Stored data

Carbohydrate-active enzymes of one genome, by CAZy family (locus or protein name [GenBank protein]).
Glycoside Hydrolases (GH) in 65 proteins; GlycosylTransferases (GT) in 42 proteins; Polysaccharide Lyases (PL) in 1 proteins; Carbohydrate Esterases (CE) in 3 proteins; Carbohydrate-Binding Modules (CBM) in 13 proteins

GH1 (2): ROD_30981 (AscB) [CBG89827.1]; ROD_41161 [CBG90815.1]
GH2 (1): ROD_03991 (LacZ) [CBG87181.1]
GH3 (3): ROD_22511 (BglX) [CBG88999.1]; ROD_11691 (NagZ) [CBG87935.1]; ROD_13571 [CBG88121.1]
GH4 (3): ROD_40451 (AglB) [CBG90750.1]; ROD_07501 (ChbF) [CBG87527.1]; ROD_13221 (ChbF) [CBG88085.1]
GH5 (1): ROD_08421 [CBG87619.1]
GH8 (1): ROD_42761 (BcsZ) [CBG90975.1]
GH13 (5): ROD_20111 (AmyA) [CBG88763.1]; ROD_15431 [CBG88307.1]; ROD_17001 [CBG88458.1]; ROD_33101 (TreC) [CBG90028.1]; ROD_42381 [CBG90935.1]
GH18 (1): ROD_12771 [CBG88041.1]
GH18+CBM5 (1): ROD_00151 [CBG86795.1]
GH23 (6): ROD_18251 (MltE) [CBG88580.1]; ROD_09311 [CBG87707.1]; ROD_50791 (SlT) [CBG91751.1]; ROD_25011 [CBG89244.1]; ROD_50241 (MltC) [CBG91697.1]; ROD_25861 [CBG89329.1]
GH23+CBM50+CBM50 (1): ROD_02161 (MltD) [CBG86996.1]
GH24 (2): ROD_47111 (LyS) [CBG91404.1]; ROD_10411 [CBG87819.1]
GH31 (3): ROD_41601 [CBG90858.1]; ROD_00181 [CBG86798.1]; ROD_38871 [CBG90591.1]
GH33 (1): ROD_15131 [CBG88277.1]
GH37 (2): ROD_42921 (TreF) [CBG90989.1]; ROD_18211 (TreA) [CBG88576.1]
GH43 (1): ROD_01161 [CBG86896.1]
GH65 (1): ROD_16931 [CBG88451.1]
GH73 (1): ROD_42391 (BaX) [CBG90936.1]
GH77 (1): ROD_44071 (MalQ) [CBG91102.1]
GH88 (2): ROD_35721 [CBG90283.1]; ROD_38581 [CBG90562.1]
GH102 (1): ROD_28581 (MltA) [CBG89598.1]
GH103 (1): ROD_31131 (MltB) [CBG89842.1]
GH105 (2): ROD_19211 [CBG88674.1]; ROD_48241 [CBG91511.1]
GH108 (3): ROD_02671 [CBG87047.1]; ROD_36701 [CBG90377.1]; ROD_00131 [CBG86793.1]
GH127 (2): ROD_27221 [CBG89465.1]; ROD_42311 [CBG90928.1]
GH154 (1): ROD_35751 [CBG90285.1]
GH186 (2): ROD_11081 (MdoG) [CBG87879.1]; ROD_16091 (MdoD) [CBG88372.1]
GHnc (3): ROD_p2501 (TriA) [CBG91871.1]; ROD_30071 [CBG89737.1]; ROD_11591 [CBG87925.1]
GT2 (8): ROD_43331 [CBG91030.1]; ROD_21691 [CBG88918.1]; ROD_21911 (WcaE) [CBG88940.1]; ROD_21951 (WcaA) [CBG88944.1]; ROD_42741 (BcsA) [CBG90973.1]; ROD_11091 (MdoH) [CBG87880.1]; ROD_23221 [CBG89069.1]; ROD_42011 [CBG90899.1]
GT4 (6): ROD_21801 (WcaL) [CBG88929.1]; ROD_21681 (WfaO) [CBG88917.1]; ROD_41861 (RfaG) [CBG90884.1]; ROD_21861 (WcaI) [CBG88935.1]; ROD_41941 (RfaK) [CBG90892.1]; ROD_41891 (RfaB) [CBG90887.1]
GT5 (1): ROD_43961 (GlgA) [CBG91091.1]
GT8 (2): ROD_41911 (RfaJ) [CBG90889.1]; ROD_41901 (RfaI) [CBG90888.1]
GT9 (3): ROD_41971 (RfaF) [CBG90895.1]; ROD_41851 (RfaQ) [CBG90883.1]; ROD_41961 (RfaC) [CBG90894.1]
GT19 (1): ROD_01851 (LpxB) [CBG86965.1]
GT20 (1): ROD_19481 (OtsA) [CBG88700.1]
GT26 (1): ROD_39521 (RffM) [CBG90654.1]
GT28 (1): ROD_00961 (MurG) [CBG86876.1]
GT30 (1): ROD_41831 (KdtA) [CBG90881.1]
GT35 (2): ROD_43971 (GlgP) [CBG91092.1]; ROD_44061 (MalP) [CBG91101.1]
GT44 (1): ROD_26401 (LifA) [CBG89387.1]
GT51 (3): ROD_44271 (MrcA) [CBG91122.1]; ROD_01531 (MrcB) [CBG86933.1]; ROD_46121 (MtgA) [CBG91307.1]
GT56 (1): ROD_39541 (RffT) [CBG90656.1]
GT60 (1): ROD_27861 [CBG89529.1]
GT73 (1): ROD_41931 (RfaZ) [CBG90891.1]
GT112 (1): heptosyltransferase (BAHT;ROD_p1111) [YP_003368456.1]
GT119 (2): ROD_00951 (FtsW) [CBG86875.1]; ROD_06521 (MrdB) [CBG87427.1]
GT120 (1): ROD_39531 (RffT) [CBG90655.1]
GT121 (1): ROD_41951 (RfaL) [CBG90893.1]
GT122 (1): ROD_21701 (WzY) [CBG88919.1]
GTnc (2): ROD_21931 (WcaC) [CBG88942.1]; ROD_10831 (Nleb1) [CBG87859.1]
PL22 (1): ROD_28931 (Ogl) [CBG89632.1]
CE8 (1): ROD_07681 [CBG87545.1]
CE9 (1): ROD_06791 (NagA) [CBG87453.1]
CE11 (1): ROD_01021 (LpxC) [CBG86882.1]
CBM5+CBM5+CBM5+GH18 (1): ROD_44811 [CBG91176.1]
CBM5+GH18 (5): ROD_36011 [CBG90311.1]; ROD_44821 [CBG91177.1]; ROD_44831 [CBG91178.1]; ROD_44841 [CBG91179.1]; ROD_46591 [CBG91354.1]
CBM34+GH13 (1): ROD_04481 (MalZ) [CBG87227.1]
CBM48+GH13 (4): ROD_43931 (GlgB) [CBG91088.1]; ROD_15421 (GlgX) [CBG88306.1]; ROD_15441 [CBG88308.1]; ROD_43941 (GlgX) [CBG91089.1]

Together, these records describe Citrobacter rodentium ICC168.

### Task statement
Transcribe each entry verbatim, leaving none out.

### Worked solution
Carbohydrate-active enzymes of one genome, by CAZy family (locus or protein name [GenBank protein]).
Glycoside Hydrolases (GH) in 65 proteins; GlycosylTransferases (GT) in 42 proteins; Polysaccharide Lyases (PL) in 1 proteins; Carbohydrate Esterases (CE) in 3 proteins; Carbohydrate-Binding Modules (CBM) in 13 proteins

GH1 (2): ROD_30981 (AscB) [CBG89827.1]; ROD_41161 [CBG90815.1]
GH2 (1): ROD_03991 (LacZ) [CBG87181.1]
GH3 (3): ROD_22511 (BglX) [CBG88999.1]; ROD_11691 (NagZ) [CBG87935.1]; ROD_13571 [CBG88121.1]
GH4 (3): ROD_40451 (AglB) [CBG90750.1]; ROD_07501 (ChbF) [CBG87527.1]; ROD_13221 (ChbF) [CBG88085.1]
GH5 (1): ROD_08421 [CBG87619.1]
GH8 (1): ROD_42761 (BcsZ) [CBG90975.1]
GH13 (5): ROD_20111 (AmyA) [CBG88763.1]; ROD_15431 [CBG88307.1]; ROD_17001 [CBG88458.1]; ROD_33101 (TreC) [CBG90028.1]; ROD_42381 [CBG90935.1]
GH18 (1): ROD_12771 [CBG88041.1]
GH18+CBM5 (1): ROD_00151 [CBG86795.1]
GH23 (6): ROD_18251 (MltE) [CBG88580.1]; ROD_09311 [CBG87707.1]; ROD_50791 (SlT) [CBG91751.1]; ROD_25011 [CBG89244.1]; ROD_50241 (MltC) [CBG91697.1]; ROD_25861 [CBG89329.1]
GH23+CBM50+CBM50 (1): ROD_02161 (MltD) [CBG86996.1]
GH24 (2): ROD_47111 (LyS) [CBG91404.1]; ROD_10411 [CBG87819.1]
GH31 (3): ROD_41601 [CBG90858.1]; ROD_00181 [CBG86798.1]; ROD_38871 [CBG90591.1]
GH33 (1): ROD_15131 [CBG88277.1]
GH37 (2): ROD_42921 (TreF) [CBG90989.1]; ROD_18211 (TreA) [CBG88576.1]
GH43 (1): ROD_01161 [CBG86896.1]
GH65 (1): ROD_16931 [CBG88451.1]
GH73 (1): ROD_42391 (BaX) [CBG90936.1]
GH77 (1): ROD_44071 (MalQ) [CBG91102.1]
GH88 (2): ROD_35721 [CBG90283.1]; ROD_38581 [CBG90562.1]
GH102 (1): ROD_28581 (MltA) [CBG89598.1]
GH103 (1): ROD_31131 (MltB) [CBG89842.1]
GH105 (2): ROD_19211 [CBG88674.1]; ROD_48241 [CBG91511.1]
GH108 (3): ROD_02671 [CBG87047.1]; ROD_36701 [CBG90377.1]; ROD_00131 [CBG86793.1]
GH127 (2): ROD_27221 [CBG89465.1]; ROD_42311 [CBG90928.1]
GH154 (1): ROD_35751 [CBG90285.1]
GH186 (2): ROD_11081 (MdoG) [CBG87879.1]; ROD_16091 (MdoD) [CBG88372.1]
GHnc (3): ROD_p2501 (TriA) [CBG91871.1]; ROD_30071 [CBG89737.1]; ROD_11591 [CBG87925.1]
GT2 (8): ROD_43331 [CBG91030.1]; ROD_21691 [CBG88918.1]; ROD_21911 (WcaE) [CBG88940.1]; ROD_21951 (WcaA) [CBG88944.1]; ROD_42741 (BcsA) [CBG90973.1]; ROD_11091 (MdoH) [CBG87880.1]; ROD_23221 [CBG89069.1]; ROD_42011 [CBG90899.1]
GT4 (6): ROD_21801 (WcaL) [CBG88929.1]; ROD_21681 (WfaO) [CBG88917.1]; ROD_41861 (RfaG) [CBG90884.1]; ROD_21861 (WcaI) [CBG88935.1]; ROD_41941 (RfaK) [CBG90892.1]; ROD_41891 (RfaB) [CBG90887.1]
GT5 (1): ROD_43961 (GlgA) [CBG91091.1]
GT8 (2): ROD_41911 (RfaJ) [CBG90889.1]; ROD_41901 (RfaI) [CBG90888.1]
GT9 (3): ROD_41971 (RfaF) [CBG90895.1]; ROD_41851 (RfaQ) [CBG90883.1]; ROD_41961 (RfaC) [CBG90894.1]
GT19 (1): ROD_01851 (LpxB) [CBG86965.1]
GT20 (1): ROD_19481 (OtsA) [CBG88700.1]
GT26 (1): ROD_39521 (RffM) [CBG90654.1]
GT28 (1): ROD_00961 (MurG) [CBG86876.1]
GT30 (1): ROD_41831 (KdtA) [CBG90881.1]
GT35 (2): ROD_43971 (GlgP) [CBG91092.1]; ROD_44061 (MalP) [CBG91101.1]
GT44 (1): ROD_26401 (LifA) [CBG89387.1]
GT51 (3): ROD_44271 (MrcA) [CBG91122.1]; ROD_01531 (MrcB) [CBG86933.1]; ROD_46121 (MtgA) [CBG91307.1]
GT56 (1): ROD_39541 (RffT) [CBG90656.1]
GT60 (1): ROD_27861 [CBG89529.1]
GT73 (1): ROD_41931 (RfaZ) [CBG90891.1]
GT112 (1): heptosyltransferase (BAHT;ROD_p1111) [YP_003368456.1]
GT119 (2): ROD_00951 (FtsW) [CBG86875.1]; ROD_06521 (MrdB) [CBG87427.1]
GT120 (1): ROD_39531 (RffT) [CBG90655.1]
GT121 (1): ROD_41951 (RfaL) [CBG90893.1]
GT122 (1): ROD_21701 (WzY) [CBG88919.1]
GTnc (2): ROD_21931 (WcaC) [CBG88942.1]; ROD_10831 (Nleb1) [CBG87859.1]
PL22 (1): ROD_28931 (Ogl) [CBG89632.1]
CE8 (1): ROD_07681 [CBG87545.1]
CE9 (1): ROD_06791 (NagA) [CBG87453.1]
CE11 (1): ROD_01021 (LpxC) [CBG86882.1]
CBM5+CBM5+CBM5+GH18 (1): ROD_44811 [CBG91176.1]
CBM5+GH18 (5): ROD_36011 [CBG90311.1]; ROD_44821 [CBG91177.1]; ROD_44831 [CBG91178.1]; ROD_44841 [CBG91179.1]; ROD_46591 [CBG91354.1]
CBM34+GH13 (1): ROD_04481 (MalZ) [CBG87227.1]
CBM48+GH13 (4): ROD_43931 (GlgB) [CBG91088.1]; ROD_15421 (GlgX) [CBG88306.1]; ROD_15441 [CBG88308.1]; ROD_43941 (GlgX) [CBG91089.1]

Together, these records describe Citrobacter rodentium ICC168.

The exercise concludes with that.